Anyway, the jury found him guilty of sexual assault --not me. I had nothing to do with that. I can only assume that after hearing the evidence, the jury applied due diligence and convicted the perp.
And you’re second-guessing the jury’s verdict when you were not at the trial, did not hear the evidence and were not in the jury room.
And “condescending” doesn’t begin to cover it.
You are 100%. What we should do is to thank the jury for at least, based on the evidence, convicting him of the felony charges they did. Many times cases like this, essentially he said, she said, are determined to be not even worth taking to trial, let alone a conviction on any count being handed down.
Both the prosecutor and the jury deserve credit instead of second guessing by those not involved.
I very much hope I am never on a jury for this sort of case. Very likely, what happened to the girl was awful. But the bar for conviction is “beyond a reasonable doubt”, and what happened between them boils down to conflicting (invariably imperfect) memories of the two young people–there is no objective physical evidence.
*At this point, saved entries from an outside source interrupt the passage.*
Reaction sequence 17
1) Sulfur-carrier protein => Adenylyl-[sulfur-carrier protein]. Sulfur-carrier protein + ATP <=> Adenylyl-[sulfur-carrier protein] + Diphosphate (R07459, EC 2.7.7.73). Catalysed by sulfur carrier protein ThiS adenylyltransferase: CY96_02920.
2) Adenylyl-[sulfur-carrier protein] => Thiocarboxy-[sulfur-carrier protein]. [Enzyme]-S-sulfanylcysteine + Adenylyl-[sulfur-carrier protein] + Reduced acceptor <=> AMP + Thiocarboxy-[sulfur-carrier protein] + [Enzyme]-cysteine + Acceptor (R07461, EC 2.8.1.4). Catalysed by tRNA uracil 4-sulfurtransferase: CY96_22380.
3) New starting compound: Glycine => Iminoglycine. Glycine + Oxygen <=> Iminoglycine + Hydrogen peroxide (R07463, EC 1.4.3.19). Catalysed by glycine oxidase: CY96_02905.
4) 1-Deoxy-D-xylulose 5-phosphate + Iminoglycine + Thiocarboxy-[sulfur-carrier protein] => 2-[(2R,5Z)-2-Carboxy-4-methylthiazol-5(2H)-ylidene]ethyl phosphate. 1-Deoxy-D-xylulose 5-phosphate + Iminoglycine + Thiocarboxy-[sulfur-carrier protein] <=> 2-[(2R,5Z)-2-Carboxy-4-methylthiazol-5(2H)-ylidene]ethyl phosphate + Sulfur-carrier protein + 2 H2O (R10247, EC 2.8.1.10). Catalysed by thiazole synthase: CY96_02915.
5) 2-[(2R,5Z)-2-Carboxy-4-methylthiazol-5(2H)-ylidene]ethyl phosphate <=> 2-(2-Carboxy-4-methylthiazol-5-yl)ethyl phosphate (R09977, EC 5.3.99.10). Catalysed by thiazole tautomerase (transcriptional regulator TenI): CY96_02900.
6) New starting compound: Aminoimidazole ribotide => 4-Amino-2-methyl-5-(phosphooxymethyl)pyrimidine. Aminoimidazole ribotide + S-Adenosyl-L-methionine <=> 4-Amino-2-methyl-5-(phosphooxymethyl)pyrimidine + 5'-Deoxyadenosine + L-Methionine + Formate + CO (R03472, EC 4.1.99.17). Catalysed by phosphomethylpyrimidine synthase: CY96_25175.
7) 4-Amino-2-methyl-5-(phosphooxymethyl)pyrimidine => 4-Amino-5-hydroxymethyl-2-methylpyrimidine diphosphate. ATP + 4-Amino-2-methyl-5-(phosphooxymethyl)pyrimidine <=> ADP + 4-Amino-5-hydroxymethyl-2-methylpyrimidine diphosphate (R04509, EC 2.7.4.7). Catalysed by hydroxymethylpyrimidine/phosphomethylpyrimidine kinase: CY96_02925.
8) 4-Amino-5-hydroxymethyl-2-methylpyrimidine diphosphate + 2-(2-Carboxy-4-methylthiazol-5-yl)ethyl phosphate => Thiamin monophosphate. 4-Amino-5-hydroxymethyl-2-methylpyrimidine diphosphate + 2-(2-Carboxy-4-methylthiazol-5-yl)ethyl phosphate <=> Thiamin monophosphate + Diphosphate + CO2 (R10712, EC 2.5.1.3). Catalysed by thiamine-phosphate pyrophosphorylase: thiE (CY96_01260).
9) Thiamin monophosphate => Thiamin diphosphate. Reaction R00617. No gene of this genome is placed on this step.

Reaction sequence 18
1) L-Glutamine => Carbamoyl phosphate. 2 ATP + L-Glutamine + HCO3- + H2O <=> 2 ADP + Orthophosphate + L-Glutamate + Carbamoyl phosphate (R00575, EC 6.3.5.5). Catalysed by carbamoyl-phosphate synthase large subunit: CY96_18505; carbamoyl-phosphate synthase small subunit: CY96_18510.
2) Carbamoyl phosphate => N-Carbamoyl-L-aspartate. Carbamoyl phosphate + L-Aspartate <=> Orthophosphate + N-Carbamoyl-L-aspartate (R01397, EC 2.1.3.2). Catalysed by aspartate carbamoyltransferase catalytic subunit: CY96_18520.
3) N-Carbamoyl-L-aspartate => (S)-Dihydroorotate. (S)-Dihydroorotate + H2O <=> N-Carbamoyl-L-aspartate (R01993, EC 3.5.2.3). Catalysed by dihydroorotase: CY96_18515, CY96_23400.
4) (S)-Dihydroorotate => Orotate. (S)-Dihydroorotate + NAD+ <=> Orotate + H+ + NADH (R01869, EC 1.3.1.14). Catalysed by dihydroorotate dehydrogenase electron transfer subunit: CY96_18500; dihydroorotate dehydrogenase (NAD+) catalytic subunit: CY96_18495.
5) Orotate + 5-Phospho-alpha-D-ribose 1-diphosphate => Orotidine 5'-phosphate. Orotidine 5'-phosphate + Diphosphate <=> Orotate + 5-Phospho-alpha-D-ribose 1-diphosphate (R01870, EC 2.4.2.10). Catalysed by orotate phosphoribosyltransferase: CY96_18485.
6) Orotidine 5'-phosphate => UMP. Orotidine 5'-phosphate <=> UMP + CO2 (R00965, EC 4.1.1.23). Catalysed by orotidine-5'-phosphate decarboxylase: CY96_18490.

Reaction sequence 19
1) L-Tryptophan => L-Formylkynurenine. L-Tryptophan + Oxygen <=> L-Formylkynurenine (R00678, EC 1.13.11.11). Catalysed by tryptophan 2,3-dioxygenase: CY96_12540.
2) L-Formylkynurenine => L-Kynurenine. L-Formylkynurenine + H2O <=> Formate + L-Kynurenine (R01959, EC 3.5.1.9). Catalysed by arylformamidase: CY96_12545.
3) L-Kynurenine => 3-Hydroxy-L-kynurenine. Reaction R01960. No gene of this genome is placed on this step.
4) 3-Hydroxy-L-kynurenine => 3-Hydroxyanthranilate. 3-Hydroxy-L-kynurenine + H2O <=> 3-Hydroxyanthranilate + L-Alanine (R02668, EC 3.7.1.3). Catalysed by kynureninase: CY96_12550.
5) 3-Hydroxyanthranilate => 2-Amino-3-carboxymuconate semialdehyde. Reaction R02665. No gene of this genome is placed on this step.
6) 2-Amino-3-carboxymuconate semialdehyde => Quinolinate. Quinolinate + H2O <=> 2-Amino-3-carboxymuconate semialdehyde (R04293). Non-enzymatic.
7) Quinolinate => Nicotinate D-ribonucleotide. Reaction R03348 (CY96_21325), as in step 3 of reaction sequence 8.
8) Nicotinate D-ribonucleotide => Deamino-NAD+. Reaction R03005 (CY96_20840), as in step 4 of reaction sequence 8.
9) Deamino-NAD+ => NAD+. Reaction R00189 (CY96_09070), as in step 5 of reaction sequence 8.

I suspect the jury got it about right.
This is the central problem of rape cases, sure.
Why didn’t the prosecutor point out these myths to the jury in his/her summation?
I know that he was convicted on lesser charges, but the focus of the article was on the arguments that can be made in a trial for rape, not so much on the outcome.
Edit: I’ve read your other posts and see better the point you are making, but I guess I’m surprised that you’re surprised that someone writing an opinion piece would be selective in her use of facts.
You realize you’re bitching about an opinion piece, right?
Not sure being subject to 11 years in a state prison, having to register for life in most states, turning up at the State Police to tell them where you are living, and prohibited from loitering at schools (even watching a kids soccer game after hours) is a cake walk. Chances are he will not see the maximum as the judge might sentence some violations concurrently; however, he might see 3 to 8 years (speculating on guidelines for that state) which will land him in a level 2 prison. The other court (parole board) will make sure he serves the minimum.
Unless the law changes, his life will be controlled.
Scarlet:
I agree with your views. The court room is a funny place where a jury of 12 can make whatever choice they choose to make and where a good attorney or prosecutor can skew the reality of the situation to a jury. Was there a hint of a plea bargain ?
From (earlier) the article: “she explained that she kept the conversation light because she was trying to find out whether he had worn a condom.” So it’s not even really necessary to speculate.
Clearly the victim’s testimony that she was forced and never gave consent meant nothing to the morons on the jury. I guess it never occurred to them that a young teenager coming forward, submitting to the physical exam and following through to give testimony in court is not something a liar would go to all the trouble of doing. I hope I live long enough to see the day when a rape victim is automatically believed instead of automatically doubted.